═════ Source information
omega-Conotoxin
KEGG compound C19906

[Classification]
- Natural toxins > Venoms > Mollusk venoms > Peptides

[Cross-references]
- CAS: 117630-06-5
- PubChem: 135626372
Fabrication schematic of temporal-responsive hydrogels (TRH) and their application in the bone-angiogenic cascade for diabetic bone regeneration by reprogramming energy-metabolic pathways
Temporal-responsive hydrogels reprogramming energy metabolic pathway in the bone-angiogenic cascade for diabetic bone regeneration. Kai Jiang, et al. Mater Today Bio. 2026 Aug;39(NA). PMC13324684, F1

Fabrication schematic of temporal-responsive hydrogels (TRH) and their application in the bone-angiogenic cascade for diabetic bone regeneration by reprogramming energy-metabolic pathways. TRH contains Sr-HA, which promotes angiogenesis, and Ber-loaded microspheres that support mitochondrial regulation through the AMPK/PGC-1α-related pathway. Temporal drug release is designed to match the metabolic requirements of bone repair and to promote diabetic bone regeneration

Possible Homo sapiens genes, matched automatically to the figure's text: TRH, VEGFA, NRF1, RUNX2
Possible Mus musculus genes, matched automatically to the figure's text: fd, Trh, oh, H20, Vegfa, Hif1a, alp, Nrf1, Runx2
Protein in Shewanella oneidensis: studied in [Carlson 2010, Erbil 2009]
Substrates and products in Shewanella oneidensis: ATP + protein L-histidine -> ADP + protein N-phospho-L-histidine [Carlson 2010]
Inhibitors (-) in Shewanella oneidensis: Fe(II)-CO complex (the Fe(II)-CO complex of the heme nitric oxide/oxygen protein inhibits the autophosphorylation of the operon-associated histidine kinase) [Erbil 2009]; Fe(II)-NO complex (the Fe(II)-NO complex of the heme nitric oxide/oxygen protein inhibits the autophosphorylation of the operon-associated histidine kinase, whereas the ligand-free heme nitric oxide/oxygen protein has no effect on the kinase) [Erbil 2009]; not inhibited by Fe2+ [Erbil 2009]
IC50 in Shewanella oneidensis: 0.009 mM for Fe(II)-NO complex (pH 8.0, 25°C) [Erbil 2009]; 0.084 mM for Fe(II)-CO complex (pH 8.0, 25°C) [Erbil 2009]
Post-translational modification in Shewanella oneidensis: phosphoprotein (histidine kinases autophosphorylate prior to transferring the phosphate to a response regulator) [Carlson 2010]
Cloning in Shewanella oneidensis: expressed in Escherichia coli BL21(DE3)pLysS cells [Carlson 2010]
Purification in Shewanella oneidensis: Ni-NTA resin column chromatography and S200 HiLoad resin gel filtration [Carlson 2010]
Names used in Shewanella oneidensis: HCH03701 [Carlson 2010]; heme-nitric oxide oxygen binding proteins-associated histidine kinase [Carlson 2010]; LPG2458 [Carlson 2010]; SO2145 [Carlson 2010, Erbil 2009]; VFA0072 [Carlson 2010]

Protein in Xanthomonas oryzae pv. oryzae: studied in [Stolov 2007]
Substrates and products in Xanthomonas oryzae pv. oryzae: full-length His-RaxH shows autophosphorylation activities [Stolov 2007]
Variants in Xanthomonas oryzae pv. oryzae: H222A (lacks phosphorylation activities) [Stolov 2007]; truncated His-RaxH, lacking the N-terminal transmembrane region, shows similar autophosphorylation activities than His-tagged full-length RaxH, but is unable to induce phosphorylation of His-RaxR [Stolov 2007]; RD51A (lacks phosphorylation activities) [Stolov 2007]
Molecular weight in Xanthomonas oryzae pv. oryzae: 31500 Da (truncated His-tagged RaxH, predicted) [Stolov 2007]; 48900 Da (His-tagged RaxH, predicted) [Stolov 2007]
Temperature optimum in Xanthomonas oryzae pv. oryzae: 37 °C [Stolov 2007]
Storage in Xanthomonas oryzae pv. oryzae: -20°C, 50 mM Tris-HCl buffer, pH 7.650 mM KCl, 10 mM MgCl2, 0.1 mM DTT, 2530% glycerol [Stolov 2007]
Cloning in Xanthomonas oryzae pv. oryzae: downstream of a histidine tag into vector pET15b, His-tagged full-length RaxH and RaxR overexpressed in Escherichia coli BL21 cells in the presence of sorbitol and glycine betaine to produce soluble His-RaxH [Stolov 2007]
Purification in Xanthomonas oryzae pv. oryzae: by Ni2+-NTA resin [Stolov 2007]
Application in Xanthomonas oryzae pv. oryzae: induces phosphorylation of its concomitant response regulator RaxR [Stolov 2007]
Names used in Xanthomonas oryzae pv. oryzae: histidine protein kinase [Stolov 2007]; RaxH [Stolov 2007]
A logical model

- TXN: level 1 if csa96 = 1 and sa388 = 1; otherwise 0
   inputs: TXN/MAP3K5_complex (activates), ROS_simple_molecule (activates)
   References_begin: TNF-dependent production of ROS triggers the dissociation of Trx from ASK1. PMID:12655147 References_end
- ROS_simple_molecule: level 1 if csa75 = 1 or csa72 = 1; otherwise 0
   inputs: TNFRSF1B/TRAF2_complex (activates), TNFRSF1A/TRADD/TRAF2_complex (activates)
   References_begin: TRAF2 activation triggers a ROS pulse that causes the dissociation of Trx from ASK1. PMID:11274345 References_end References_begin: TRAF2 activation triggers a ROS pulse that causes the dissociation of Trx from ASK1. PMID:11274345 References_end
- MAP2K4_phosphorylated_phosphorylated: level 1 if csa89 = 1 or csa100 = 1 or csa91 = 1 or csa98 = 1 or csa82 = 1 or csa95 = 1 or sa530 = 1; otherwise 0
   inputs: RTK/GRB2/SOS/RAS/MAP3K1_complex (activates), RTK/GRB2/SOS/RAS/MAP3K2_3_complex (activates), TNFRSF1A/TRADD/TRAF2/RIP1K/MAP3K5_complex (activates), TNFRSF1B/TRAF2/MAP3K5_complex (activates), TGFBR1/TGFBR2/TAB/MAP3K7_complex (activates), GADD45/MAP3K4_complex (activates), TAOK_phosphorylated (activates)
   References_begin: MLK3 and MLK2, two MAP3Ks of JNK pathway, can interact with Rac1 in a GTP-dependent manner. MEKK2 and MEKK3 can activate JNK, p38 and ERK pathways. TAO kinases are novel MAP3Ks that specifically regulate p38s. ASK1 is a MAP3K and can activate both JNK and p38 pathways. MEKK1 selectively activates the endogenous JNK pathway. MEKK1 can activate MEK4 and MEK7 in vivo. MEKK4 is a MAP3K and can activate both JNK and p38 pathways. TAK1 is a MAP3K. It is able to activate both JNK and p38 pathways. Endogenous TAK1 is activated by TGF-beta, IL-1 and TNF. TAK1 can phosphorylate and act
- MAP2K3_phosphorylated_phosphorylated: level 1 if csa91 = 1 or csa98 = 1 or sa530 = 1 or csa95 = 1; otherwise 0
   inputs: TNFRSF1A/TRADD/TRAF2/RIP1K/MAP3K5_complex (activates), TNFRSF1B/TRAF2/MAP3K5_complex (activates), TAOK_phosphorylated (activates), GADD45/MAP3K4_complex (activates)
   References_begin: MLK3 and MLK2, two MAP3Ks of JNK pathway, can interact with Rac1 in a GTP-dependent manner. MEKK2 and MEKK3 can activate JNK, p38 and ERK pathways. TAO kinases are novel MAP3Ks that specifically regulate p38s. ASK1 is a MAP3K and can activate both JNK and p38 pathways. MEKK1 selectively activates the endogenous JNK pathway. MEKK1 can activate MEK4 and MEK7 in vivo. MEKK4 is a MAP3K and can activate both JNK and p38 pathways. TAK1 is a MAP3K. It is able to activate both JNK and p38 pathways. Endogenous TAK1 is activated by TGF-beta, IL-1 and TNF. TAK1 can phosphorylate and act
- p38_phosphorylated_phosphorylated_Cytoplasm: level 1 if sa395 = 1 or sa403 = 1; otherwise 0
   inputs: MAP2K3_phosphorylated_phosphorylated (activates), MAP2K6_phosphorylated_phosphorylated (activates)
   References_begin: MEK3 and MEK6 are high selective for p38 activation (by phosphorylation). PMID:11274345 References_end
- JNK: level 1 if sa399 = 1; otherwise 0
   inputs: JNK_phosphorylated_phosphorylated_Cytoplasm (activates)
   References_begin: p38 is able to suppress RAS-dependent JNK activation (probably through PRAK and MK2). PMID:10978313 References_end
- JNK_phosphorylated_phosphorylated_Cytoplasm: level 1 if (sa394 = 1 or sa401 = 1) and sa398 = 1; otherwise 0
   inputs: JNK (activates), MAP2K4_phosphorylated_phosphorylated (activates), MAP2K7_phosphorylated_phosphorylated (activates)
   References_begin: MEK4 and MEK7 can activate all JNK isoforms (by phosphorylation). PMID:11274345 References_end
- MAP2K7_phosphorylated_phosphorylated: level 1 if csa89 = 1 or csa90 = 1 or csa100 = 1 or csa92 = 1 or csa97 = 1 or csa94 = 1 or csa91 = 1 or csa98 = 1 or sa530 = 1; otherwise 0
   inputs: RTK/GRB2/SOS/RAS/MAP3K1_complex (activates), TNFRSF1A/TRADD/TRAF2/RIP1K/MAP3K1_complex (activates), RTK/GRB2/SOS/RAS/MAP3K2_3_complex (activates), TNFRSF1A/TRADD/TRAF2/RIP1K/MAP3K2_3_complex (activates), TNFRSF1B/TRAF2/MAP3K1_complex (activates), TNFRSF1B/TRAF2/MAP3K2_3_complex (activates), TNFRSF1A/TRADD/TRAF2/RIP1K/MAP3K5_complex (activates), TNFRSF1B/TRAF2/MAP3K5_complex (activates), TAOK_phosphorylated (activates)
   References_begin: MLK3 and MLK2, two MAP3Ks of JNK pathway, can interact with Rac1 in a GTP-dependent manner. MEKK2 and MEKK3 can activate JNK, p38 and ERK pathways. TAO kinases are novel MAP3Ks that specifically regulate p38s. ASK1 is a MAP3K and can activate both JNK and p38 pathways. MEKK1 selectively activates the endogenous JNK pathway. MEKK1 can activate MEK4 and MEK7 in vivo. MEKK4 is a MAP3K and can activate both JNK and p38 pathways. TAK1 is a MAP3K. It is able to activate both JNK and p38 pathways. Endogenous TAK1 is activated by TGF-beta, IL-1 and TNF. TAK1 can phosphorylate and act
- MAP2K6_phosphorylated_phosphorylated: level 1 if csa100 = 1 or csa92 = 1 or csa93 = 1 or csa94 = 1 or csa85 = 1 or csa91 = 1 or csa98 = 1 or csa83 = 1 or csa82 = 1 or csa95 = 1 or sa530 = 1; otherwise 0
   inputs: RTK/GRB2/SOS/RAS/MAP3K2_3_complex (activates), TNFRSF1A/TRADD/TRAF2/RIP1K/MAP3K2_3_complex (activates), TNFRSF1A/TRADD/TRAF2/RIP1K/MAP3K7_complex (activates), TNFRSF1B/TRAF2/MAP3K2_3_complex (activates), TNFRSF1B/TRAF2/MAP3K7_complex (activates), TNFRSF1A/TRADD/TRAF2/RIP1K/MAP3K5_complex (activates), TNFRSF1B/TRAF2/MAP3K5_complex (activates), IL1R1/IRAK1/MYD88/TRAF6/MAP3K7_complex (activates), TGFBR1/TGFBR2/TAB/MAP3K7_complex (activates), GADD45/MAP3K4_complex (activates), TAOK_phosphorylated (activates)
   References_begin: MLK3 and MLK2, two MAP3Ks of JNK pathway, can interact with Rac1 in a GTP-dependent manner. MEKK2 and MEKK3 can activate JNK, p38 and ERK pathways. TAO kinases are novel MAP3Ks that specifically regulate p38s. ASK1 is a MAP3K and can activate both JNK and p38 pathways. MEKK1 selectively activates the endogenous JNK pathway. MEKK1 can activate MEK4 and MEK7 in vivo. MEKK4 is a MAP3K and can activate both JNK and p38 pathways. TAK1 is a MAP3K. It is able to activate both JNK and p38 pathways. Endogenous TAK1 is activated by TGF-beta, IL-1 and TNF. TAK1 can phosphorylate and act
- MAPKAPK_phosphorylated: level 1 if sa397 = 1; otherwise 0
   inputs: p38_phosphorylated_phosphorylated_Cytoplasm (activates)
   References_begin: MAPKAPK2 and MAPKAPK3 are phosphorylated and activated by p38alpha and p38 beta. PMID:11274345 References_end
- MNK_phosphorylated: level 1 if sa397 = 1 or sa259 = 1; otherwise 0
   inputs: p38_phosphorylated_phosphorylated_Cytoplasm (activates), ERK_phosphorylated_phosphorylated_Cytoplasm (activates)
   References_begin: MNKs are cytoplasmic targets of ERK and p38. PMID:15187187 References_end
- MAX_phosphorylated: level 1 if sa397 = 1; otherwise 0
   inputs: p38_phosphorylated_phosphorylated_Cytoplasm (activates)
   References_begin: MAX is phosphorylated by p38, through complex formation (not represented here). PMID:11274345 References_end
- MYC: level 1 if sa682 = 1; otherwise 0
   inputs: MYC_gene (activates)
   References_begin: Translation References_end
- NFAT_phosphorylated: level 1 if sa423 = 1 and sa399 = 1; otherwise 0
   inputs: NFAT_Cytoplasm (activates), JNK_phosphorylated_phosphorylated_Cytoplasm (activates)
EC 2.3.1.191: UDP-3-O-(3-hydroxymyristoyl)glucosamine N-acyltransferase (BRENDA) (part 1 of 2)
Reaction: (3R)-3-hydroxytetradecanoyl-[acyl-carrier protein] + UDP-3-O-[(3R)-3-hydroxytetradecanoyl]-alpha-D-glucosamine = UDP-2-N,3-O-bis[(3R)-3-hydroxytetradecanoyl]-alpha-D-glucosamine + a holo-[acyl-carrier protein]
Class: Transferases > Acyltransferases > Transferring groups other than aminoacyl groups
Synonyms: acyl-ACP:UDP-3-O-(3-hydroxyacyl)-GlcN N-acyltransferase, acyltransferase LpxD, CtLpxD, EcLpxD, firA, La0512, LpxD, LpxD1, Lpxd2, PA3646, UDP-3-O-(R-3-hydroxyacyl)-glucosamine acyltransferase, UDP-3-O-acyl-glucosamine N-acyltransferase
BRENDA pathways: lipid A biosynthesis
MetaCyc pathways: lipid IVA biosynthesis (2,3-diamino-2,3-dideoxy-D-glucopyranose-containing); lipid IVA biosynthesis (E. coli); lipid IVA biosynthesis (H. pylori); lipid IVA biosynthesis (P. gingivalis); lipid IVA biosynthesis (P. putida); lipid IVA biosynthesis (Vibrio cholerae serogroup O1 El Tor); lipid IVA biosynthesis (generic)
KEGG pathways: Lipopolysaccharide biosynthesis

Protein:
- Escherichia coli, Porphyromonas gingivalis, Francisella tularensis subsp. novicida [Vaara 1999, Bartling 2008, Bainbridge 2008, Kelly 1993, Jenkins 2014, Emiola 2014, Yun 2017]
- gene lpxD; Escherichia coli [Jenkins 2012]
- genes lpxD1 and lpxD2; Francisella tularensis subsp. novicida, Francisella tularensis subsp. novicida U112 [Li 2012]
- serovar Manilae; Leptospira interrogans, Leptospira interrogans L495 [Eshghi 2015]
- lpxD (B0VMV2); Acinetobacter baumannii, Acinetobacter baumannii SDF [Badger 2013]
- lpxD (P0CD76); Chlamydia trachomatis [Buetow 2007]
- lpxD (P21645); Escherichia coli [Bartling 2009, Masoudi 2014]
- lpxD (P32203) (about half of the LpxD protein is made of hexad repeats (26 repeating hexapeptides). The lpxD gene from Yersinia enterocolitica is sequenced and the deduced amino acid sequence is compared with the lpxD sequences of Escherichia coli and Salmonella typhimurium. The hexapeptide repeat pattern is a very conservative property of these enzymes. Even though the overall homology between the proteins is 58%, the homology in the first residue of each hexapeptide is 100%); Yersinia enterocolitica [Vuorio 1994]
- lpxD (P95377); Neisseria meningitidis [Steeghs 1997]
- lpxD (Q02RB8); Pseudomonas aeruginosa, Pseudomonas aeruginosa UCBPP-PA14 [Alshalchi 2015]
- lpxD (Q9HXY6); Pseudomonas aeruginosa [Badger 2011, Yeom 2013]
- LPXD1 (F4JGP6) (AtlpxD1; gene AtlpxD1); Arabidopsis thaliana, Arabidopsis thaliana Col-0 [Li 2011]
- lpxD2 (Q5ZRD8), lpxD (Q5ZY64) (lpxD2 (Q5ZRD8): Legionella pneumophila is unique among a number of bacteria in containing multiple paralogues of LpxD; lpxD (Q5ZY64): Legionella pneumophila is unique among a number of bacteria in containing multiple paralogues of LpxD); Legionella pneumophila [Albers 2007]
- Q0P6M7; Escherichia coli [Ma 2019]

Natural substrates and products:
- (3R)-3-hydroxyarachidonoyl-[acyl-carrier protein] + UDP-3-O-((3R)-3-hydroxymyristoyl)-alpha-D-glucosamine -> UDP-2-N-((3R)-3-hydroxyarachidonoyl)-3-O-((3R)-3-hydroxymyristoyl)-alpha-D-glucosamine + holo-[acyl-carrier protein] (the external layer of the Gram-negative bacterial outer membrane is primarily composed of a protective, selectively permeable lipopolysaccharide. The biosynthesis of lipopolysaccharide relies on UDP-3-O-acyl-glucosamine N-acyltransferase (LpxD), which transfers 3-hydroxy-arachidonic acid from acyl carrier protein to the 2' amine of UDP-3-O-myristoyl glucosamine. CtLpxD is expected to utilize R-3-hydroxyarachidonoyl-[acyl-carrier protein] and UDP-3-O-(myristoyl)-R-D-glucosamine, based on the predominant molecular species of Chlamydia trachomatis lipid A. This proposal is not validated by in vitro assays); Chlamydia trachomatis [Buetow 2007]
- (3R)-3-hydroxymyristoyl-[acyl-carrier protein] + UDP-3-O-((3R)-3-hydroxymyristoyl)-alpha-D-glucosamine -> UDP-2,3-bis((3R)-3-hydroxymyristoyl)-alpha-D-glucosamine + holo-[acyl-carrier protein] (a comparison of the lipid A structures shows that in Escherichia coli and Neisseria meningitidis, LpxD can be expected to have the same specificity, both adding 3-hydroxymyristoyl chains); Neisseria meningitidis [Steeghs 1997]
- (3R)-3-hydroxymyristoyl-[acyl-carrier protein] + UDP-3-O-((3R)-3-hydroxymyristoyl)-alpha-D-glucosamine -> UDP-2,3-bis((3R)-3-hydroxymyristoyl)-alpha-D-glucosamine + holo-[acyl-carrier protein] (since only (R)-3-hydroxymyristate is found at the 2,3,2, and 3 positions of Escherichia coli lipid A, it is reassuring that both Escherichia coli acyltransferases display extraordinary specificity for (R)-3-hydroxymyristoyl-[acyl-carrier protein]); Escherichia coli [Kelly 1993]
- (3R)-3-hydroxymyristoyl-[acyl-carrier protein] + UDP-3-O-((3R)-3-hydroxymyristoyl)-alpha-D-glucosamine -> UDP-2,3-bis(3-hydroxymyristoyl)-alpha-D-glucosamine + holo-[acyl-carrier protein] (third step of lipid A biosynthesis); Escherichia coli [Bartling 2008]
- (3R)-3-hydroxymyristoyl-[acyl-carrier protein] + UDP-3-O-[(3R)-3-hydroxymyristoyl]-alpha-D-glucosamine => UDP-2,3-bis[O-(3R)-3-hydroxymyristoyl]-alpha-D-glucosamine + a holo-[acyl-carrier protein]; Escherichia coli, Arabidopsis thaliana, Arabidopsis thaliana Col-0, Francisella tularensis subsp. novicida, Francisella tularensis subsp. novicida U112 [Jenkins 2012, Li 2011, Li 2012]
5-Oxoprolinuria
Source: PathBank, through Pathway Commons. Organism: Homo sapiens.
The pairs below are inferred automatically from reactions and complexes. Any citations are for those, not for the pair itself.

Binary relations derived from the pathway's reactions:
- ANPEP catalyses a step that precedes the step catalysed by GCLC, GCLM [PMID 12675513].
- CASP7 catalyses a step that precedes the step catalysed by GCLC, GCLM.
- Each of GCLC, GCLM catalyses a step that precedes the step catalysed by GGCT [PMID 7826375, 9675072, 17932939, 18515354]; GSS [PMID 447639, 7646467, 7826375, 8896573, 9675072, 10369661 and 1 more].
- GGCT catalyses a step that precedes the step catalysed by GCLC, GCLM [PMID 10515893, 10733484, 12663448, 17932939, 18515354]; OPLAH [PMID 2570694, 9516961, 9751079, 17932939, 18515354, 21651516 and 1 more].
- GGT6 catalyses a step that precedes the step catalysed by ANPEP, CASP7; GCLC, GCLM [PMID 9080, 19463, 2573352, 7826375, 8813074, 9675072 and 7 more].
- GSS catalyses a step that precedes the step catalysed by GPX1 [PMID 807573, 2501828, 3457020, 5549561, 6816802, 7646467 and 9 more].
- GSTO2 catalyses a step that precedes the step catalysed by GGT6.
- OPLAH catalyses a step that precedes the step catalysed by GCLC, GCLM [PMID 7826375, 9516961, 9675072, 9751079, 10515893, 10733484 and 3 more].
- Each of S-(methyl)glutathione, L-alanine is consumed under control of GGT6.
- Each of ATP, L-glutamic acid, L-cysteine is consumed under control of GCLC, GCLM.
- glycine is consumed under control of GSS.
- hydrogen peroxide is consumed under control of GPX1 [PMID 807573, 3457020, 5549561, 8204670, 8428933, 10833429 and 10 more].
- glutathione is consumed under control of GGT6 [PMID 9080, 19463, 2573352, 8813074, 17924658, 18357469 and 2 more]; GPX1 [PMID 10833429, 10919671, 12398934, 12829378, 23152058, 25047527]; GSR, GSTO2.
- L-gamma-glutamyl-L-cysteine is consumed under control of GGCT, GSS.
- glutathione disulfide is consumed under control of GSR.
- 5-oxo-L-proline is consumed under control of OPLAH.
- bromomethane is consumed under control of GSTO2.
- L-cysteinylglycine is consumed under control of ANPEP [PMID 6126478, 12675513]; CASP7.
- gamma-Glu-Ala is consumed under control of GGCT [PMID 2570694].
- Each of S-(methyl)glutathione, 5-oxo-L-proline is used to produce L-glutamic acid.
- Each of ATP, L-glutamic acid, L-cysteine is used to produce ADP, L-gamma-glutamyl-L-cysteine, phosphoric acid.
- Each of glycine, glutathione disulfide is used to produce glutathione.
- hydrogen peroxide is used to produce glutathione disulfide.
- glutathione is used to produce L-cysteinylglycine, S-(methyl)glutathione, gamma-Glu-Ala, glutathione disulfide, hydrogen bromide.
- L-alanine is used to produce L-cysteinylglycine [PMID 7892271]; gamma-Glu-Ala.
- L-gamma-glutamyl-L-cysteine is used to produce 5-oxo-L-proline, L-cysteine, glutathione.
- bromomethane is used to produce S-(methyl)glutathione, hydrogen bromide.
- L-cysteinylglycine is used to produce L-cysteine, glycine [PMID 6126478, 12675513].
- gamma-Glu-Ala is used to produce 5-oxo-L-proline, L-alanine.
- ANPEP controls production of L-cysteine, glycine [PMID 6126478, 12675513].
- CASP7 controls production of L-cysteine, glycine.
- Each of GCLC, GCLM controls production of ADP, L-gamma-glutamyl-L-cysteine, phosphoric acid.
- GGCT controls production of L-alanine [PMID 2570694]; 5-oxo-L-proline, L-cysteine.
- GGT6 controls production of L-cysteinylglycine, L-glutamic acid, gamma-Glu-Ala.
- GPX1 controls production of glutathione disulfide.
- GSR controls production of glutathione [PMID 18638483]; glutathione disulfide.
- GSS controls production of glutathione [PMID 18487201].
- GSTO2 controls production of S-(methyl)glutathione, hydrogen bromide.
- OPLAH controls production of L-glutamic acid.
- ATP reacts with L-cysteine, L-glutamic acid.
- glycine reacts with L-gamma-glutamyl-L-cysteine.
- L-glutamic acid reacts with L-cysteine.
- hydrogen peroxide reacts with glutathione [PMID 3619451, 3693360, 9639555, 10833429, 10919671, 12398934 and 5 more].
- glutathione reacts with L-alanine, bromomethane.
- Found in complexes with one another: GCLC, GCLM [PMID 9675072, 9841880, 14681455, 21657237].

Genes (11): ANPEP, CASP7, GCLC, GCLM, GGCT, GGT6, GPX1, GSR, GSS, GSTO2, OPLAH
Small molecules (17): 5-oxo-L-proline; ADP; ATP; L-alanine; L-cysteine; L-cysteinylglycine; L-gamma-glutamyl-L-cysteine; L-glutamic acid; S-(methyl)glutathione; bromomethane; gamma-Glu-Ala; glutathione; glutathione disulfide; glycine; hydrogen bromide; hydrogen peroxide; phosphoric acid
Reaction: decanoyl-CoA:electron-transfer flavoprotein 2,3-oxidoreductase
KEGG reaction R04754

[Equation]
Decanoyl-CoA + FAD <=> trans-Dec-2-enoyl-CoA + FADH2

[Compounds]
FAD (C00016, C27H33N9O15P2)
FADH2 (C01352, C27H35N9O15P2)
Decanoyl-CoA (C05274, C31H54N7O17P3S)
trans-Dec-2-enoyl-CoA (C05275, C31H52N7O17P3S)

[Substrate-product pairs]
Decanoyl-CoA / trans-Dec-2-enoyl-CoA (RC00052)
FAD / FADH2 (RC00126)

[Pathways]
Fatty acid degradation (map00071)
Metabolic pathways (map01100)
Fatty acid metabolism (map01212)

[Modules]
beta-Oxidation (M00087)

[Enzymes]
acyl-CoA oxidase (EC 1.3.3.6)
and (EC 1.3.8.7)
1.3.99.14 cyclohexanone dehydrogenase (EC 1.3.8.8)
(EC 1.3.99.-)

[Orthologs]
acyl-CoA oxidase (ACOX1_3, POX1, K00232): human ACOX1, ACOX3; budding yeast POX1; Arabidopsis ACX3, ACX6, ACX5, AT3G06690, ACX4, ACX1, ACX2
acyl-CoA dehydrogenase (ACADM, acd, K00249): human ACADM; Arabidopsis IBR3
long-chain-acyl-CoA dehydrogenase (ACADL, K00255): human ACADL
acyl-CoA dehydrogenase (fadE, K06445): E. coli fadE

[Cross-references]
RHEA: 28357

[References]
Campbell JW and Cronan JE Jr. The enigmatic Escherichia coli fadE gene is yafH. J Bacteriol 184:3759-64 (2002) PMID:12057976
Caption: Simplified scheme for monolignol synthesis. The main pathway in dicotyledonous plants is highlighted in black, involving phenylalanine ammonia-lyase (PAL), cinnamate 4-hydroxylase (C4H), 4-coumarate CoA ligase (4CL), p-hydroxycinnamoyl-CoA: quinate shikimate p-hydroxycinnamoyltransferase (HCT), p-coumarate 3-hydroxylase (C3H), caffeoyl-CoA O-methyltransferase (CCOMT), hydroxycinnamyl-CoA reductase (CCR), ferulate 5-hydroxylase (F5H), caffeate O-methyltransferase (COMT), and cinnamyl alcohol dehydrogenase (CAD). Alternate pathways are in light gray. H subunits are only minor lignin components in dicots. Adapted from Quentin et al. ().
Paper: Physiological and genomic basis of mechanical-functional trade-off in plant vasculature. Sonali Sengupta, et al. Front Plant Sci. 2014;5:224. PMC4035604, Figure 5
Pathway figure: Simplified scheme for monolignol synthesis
══════════
Only the lines with the string "step" are wanted; pick them out of the records above and copy them.

▶ [Response]
- (3R)-3-hydroxymyristoyl-[acyl-carrier protein] + UDP-3-O-((3R)-3-hydroxymyristoyl)-alpha-D-glucosamine -> UDP-2,3-bis(3-hydroxymyristoyl)-alpha-D-glucosamine + holo-[acyl-carrier protein] (third step of lipid A biosynthesis); Escherichia coli [Bartling 2008]
- ANPEP catalyses a step that precedes the step catalysed by GCLC, GCLM [PMID 12675513].
- CASP7 catalyses a step that precedes the step catalysed by GCLC, GCLM.
- Each of GCLC, GCLM catalyses a step that precedes the step catalysed by GGCT [PMID 7826375, 9675072, 17932939, 18515354]; GSS [PMID 447639, 7646467, 7826375, 8896573, 9675072, 10369661 and 1 more].
- GGCT catalyses a step that precedes the step catalysed by GCLC, GCLM [PMID 10515893, 10733484, 12663448, 17932939, 18515354]; OPLAH [PMID 2570694, 9516961, 9751079, 17932939, 18515354, 21651516 and 1 more].
- GGT6 catalyses a step that precedes the step catalysed by ANPEP, CASP7; GCLC, GCLM [PMID 9080, 19463, 2573352, 7826375, 8813074, 9675072 and 7 more].
- GSS catalyses a step that precedes the step catalysed by GPX1 [PMID 807573, 2501828, 3457020, 5549561, 6816802, 7646467 and 9 more].
- GSTO2 catalyses a step that precedes the step catalysed by GGT6.
- OPLAH catalyses a step that precedes the step catalysed by GCLC, GCLM [PMID 7826375, 9516961, 9675072, 9751079, 10515893, 10733484 and 3 more].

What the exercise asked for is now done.